Of course, despite the obvious advantages of the approach, some may ask why it’s worth pushing now at the expense of this improbable Republican policy proposal. Given the desperate need for climate action, if the CLC somehow managed to pull off a miracle and get their scheme to the President’s desk, wouldn’t that be a good thing?

If the goal of a climate bill is simply to commit the U.S. to symbolic action, then of course. Like Obama’s Clean Power Plan, the CLC plan would fall far short of achieving the reductions science says we need to stave off catastrophe. If we’re ever going to get serious about climate action, we’ll need a much more robust policy built around scientific targets and deep cuts. And when we’re ready to take that step, the constituency and bureaucracy that would spring up around the CLC scheme will render the policy shift that much harder. As we’re seeing with Obamacare, major polices develop a kind of inertia that can stymie efforts to repeal and replace.
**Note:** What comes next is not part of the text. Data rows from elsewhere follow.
Leave_Glycolate_cp: Leave R Glycolate cp | 0.25 Leave_ATP [cytosol] + Leave_GLYCOLLATE [cytosol] => 0.25 Leave_ADP [cytosol] + Leave_GLYCOLLATE [compartment p] + 0.25 Leave_PROTON [cytosol] + 0.25 Leave_Pi [cytosol] | several | - | - | -
Leave_Glycolate_pc: Leave R Glycolate pc | 0.25 Leave_ATP [cytosol] + Leave_GLYCOLLATE [compartment p] => 0.25 Leave_ADP [cytosol] + Leave_GLYCOLLATE [cytosol] + 0.25 Leave_PROTON [cytosol] + 0.25 Leave_Pi [cytosol] | several | - | - | -
Leave_Glycolate_cx: Leave R Glycolate cx | 0.25 Leave_ATP [cytosol] + Leave_GLYCOLLATE [cytosol] => 0.25 Leave_ADP [cytosol] + Leave_GLYCOLLATE [compartment x] + 0.25 Leave_PROTON [cytosol] + 0.25 Leave_Pi [cytosol] | several | - | - | -
Leave_Glycolate_xc: Leave R Glycolate xc | 0.25 Leave_ATP [cytosol] + Leave_GLYCOLLATE [compartment x] => 0.25 Leave_ADP [cytosol] + Leave_GLYCOLLATE [cytosol] + 0.25 Leave_PROTON [cytosol] + 0.25 Leave_Pi [cytosol] | several | - | - | -
Leave_HIS_cp: Leave R HIS cp | 0.25 Leave_ATP [cytosol] + Leave_HIS [cytosol] => 0.25 Leave_ADP [cytosol] + Leave_HIS [compartment p] + 0.25 Leave_PROTON [cytosol] + 0.25 Leave_Pi [cytosol] | several | - | - | -
Leave_HIS_pc: Leave R HIS pc | 0.25 Leave_ATP [cytosol] + Leave_HIS [compartment p] => 0.25 Leave_ADP [cytosol] + Leave_HIS [cytosol] + 0.25 Leave_PROTON [cytosol] + 0.25 Leave_Pi [cytosol] | several | - | - | -
Leave_HOMO-CYS_cp: Leave R HOMO-CYS cp | 0.25 Leave_ATP [cytosol] + Leave_HOMO-CYS [cytosol] => 0.25 Leave_ADP [cytosol] + Leave_HOMO-CYS [compartment p] + 0.25 Leave_PROTON [cytosol] + 0.25 Leave_Pi [cytosol] | several | - | - | -
Leave_HOMO-CYS_pc: Leave R HOMO-CYS pc | 0.25 Leave_ATP [cytosol] + Leave_HOMO-CYS [compartment p] => 0.25 Leave_ADP [cytosol] + Leave_HOMO-CYS [cytosol] + 0.25 Leave_PROTON [cytosol] + 0.25 Leave_Pi [cytosol] | several | - | - | -
Leave_HS_cm: Leave R HS cm | 0.25 Leave_ATP [cytosol] + Leave_HS [cytosol] => 0.25 Leave_ADP [cytosol] + Leave_HS [mitochondrion] + 0.25 Leave_PROTON [cytosol] + 0.25 Leave_Pi [cytosol] | several | - | - | -
Leave_HS_mc: Leave R HS mc | 0.25 Leave_ATP [cytosol] + Leave_HS [mitochondrion] => 0.25 Leave_ADP [cytosol] + Leave_HS [cytosol] + 0.25 Leave_PROTON [cytosol] + 0.25 Leave_Pi [cytosol] | several | - | - | -
Leave_HS_cp: Leave R HS cp | 0.25 Leave_ATP [cytosol] + Leave_HS [cytosol] => 0.25 Leave_ADP [cytosol] + Leave_HS [compartment p] + 0.25 Leave_PROTON [cytosol] + 0.25 Leave_Pi [cytosol] | several | - | - | -
Leave_HS_pc: Leave R HS pc | 0.25 Leave_ATP [cytosol] + Leave_HS [compartment p] => 0.25 Leave_ADP [cytosol] + Leave_HS [cytosol] + 0.25 Leave_PROTON [cytosol] + 0.25 Leave_Pi [cytosol] | several | - | - | -
Leave_ILE_cp: Leave R ILE cp | 0.25 Leave_ATP [cytosol] + Leave_ILE [cytosol] => 0.25 Leave_ADP [cytosol] + Leave_ILE [compartment p] + 0.25 Leave_PROTON [cytosol] + 0.25 Leave_Pi [cytosol] | several | - | - | -
Leave_ILE_pc: Leave R ILE pc | 0.25 Leave_ATP [cytosol] + Leave_ILE [compartment p] => 0.25 Leave_ADP [cytosol] + Leave_ILE [cytosol] + 0.25 Leave_PROTON [cytosol] + 0.25 Leave_Pi [cytosol] | several | - | - | -
Leave_L-ASPARTATE_cp: Leave R L-ASPARTATE cp | 0.25 Leave_ATP [cytosol] + Leave_L-ASPARTATE [cytosol] => 0.25 Leave_ADP [cytosol] + Leave_L-ASPARTATE [compartment p] + 0.25 Leave_PROTON [cytosol] + 0.25 Leave_Pi [cytosol] | several | - | - | -
Leave_L-ASPARTATE_pc: Leave R L-ASPARTATE pc | 0.25 Leave_ATP [cytosol] + Leave_L-ASPARTATE [compartment p] => 0.25 Leave_ADP [cytosol] + Leave_L-ASPARTATE [cytosol] + 0.25 Leave_PROTON [cytosol] + 0.25 Leave_Pi [cytosol] | several | - | - | -
Leave_L-ASPARTATE_cx: Leave R L-ASPARTATE cx | 0.25 Leave_ATP [cytosol] + Leave_L-ASPARTATE [cytosol] => 0.25 Leave_ADP [cytosol] + Leave_L-ASPARTATE [compartment x] + 0.25 Leave_PROTON [cytosol] + 0.25 Leave_Pi [cytosol] | several | - | - | -
Leave_L-ASPARTATE_xc: Leave R L-ASPARTATE xc | 0.25 Leave_ATP [cytosol] + Leave_L-ASPARTATE [compartment x] => 0.25 Leave_ADP [cytosol] + Leave_L-ASPARTATE [cytosol] + 0.25 Leave_PROTON [cytosol] + 0.25 Leave_Pi [cytosol] | several | - | - | -
Leave_L-GAMMA-GLUTAMYLCYSTEINE_cp: Leave R L-GAMMA-GLUTAMYLCYSTEINE cp | 0.25 Leave_ATP [cytosol] + Leave_L-GAMMA-GLUTAMYLCYSTEINE [cytosol] => 0.25 Leave_ADP [cytosol] + Leave_L-GAMMA-GLUTAMYLCYSTEINE [compartment p] + 0.25 Leave_PROTON [cytosol] + 0.25 Leave_Pi [cytosol] | several | - | - | -
Leave_L-GAMMA-GLUTAMYLCYSTEINE_pc: Leave R L-GAMMA-GLUTAMYLCYSTEINE pc | 0.25 Leave_ATP [cytosol] + Leave_L-GAMMA-GLUTAMYLCYSTEINE [compartment p] => 0.25 Leave_ADP [cytosol] + Leave_L-GAMMA-GLUTAMYLCYSTEINE [cytosol] + 0.25 Leave_PROTON [cytosol] + 0.25 Leave_Pi [cytosol] | several | - | - | -
Leave_LEU_cp: Leave R LEU cp | 0.25 Leave_ATP [cytosol] + Leave_LEU [cytosol] => 0.25 Leave_ADP [cytosol] + Leave_LEU [compartment p] + 0.25 Leave_PROTON [cytosol] + 0.25 Leave_Pi [cytosol] | several | - | - | -
Leave_LEU_pc: Leave R LEU pc | 0.25 Leave_ATP [cytosol] + Leave_LEU [compartment p] => 0.25 Leave_ADP [cytosol] + Leave_LEU [cytosol] + 0.25 Leave_PROTON [cytosol] + 0.25 Leave_Pi [cytosol] | several | - | - | -
Leave_LYS_cp: Leave R LYS cp | 0.25 Leave_ATP [cytosol] + Leave_LYS [cytosol] => 0.25 Leave_ADP [cytosol] + Leave_LYS [compartment p] + 0.25 Leave_PROTON [cytosol] + 0.25 Leave_Pi [cytosol] | several | - | - | -
Leave_LYS_pc: Leave R LYS pc | 0.25 Leave_ATP [cytosol] + Leave_LYS [compartment p] => 0.25 Leave_ADP [cytosol] + Leave_LYS [cytosol] + 0.25 Leave_PROTON [cytosol] + 0.25 Leave_Pi [cytosol] | several | - | - | -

The prospects for cap and dividend under GOP rule are certainly no bleaker, and are arguably brighter than those for a tax. Indeed, on the supposed conservative virtues the CLC authors ascribe to the tax, such as regulatory simplicity and market friendliness, the cap mechanism described above scores just as high, if not higher. What’s more, by emphasizing the cuts over the costs, and eliminating the problematic intergenerational ethics, the cap approach is one progressives could cheer about too.

Better then to fight to sustain an idea that might save us in the long run than to find solace in illusory beacon of hope.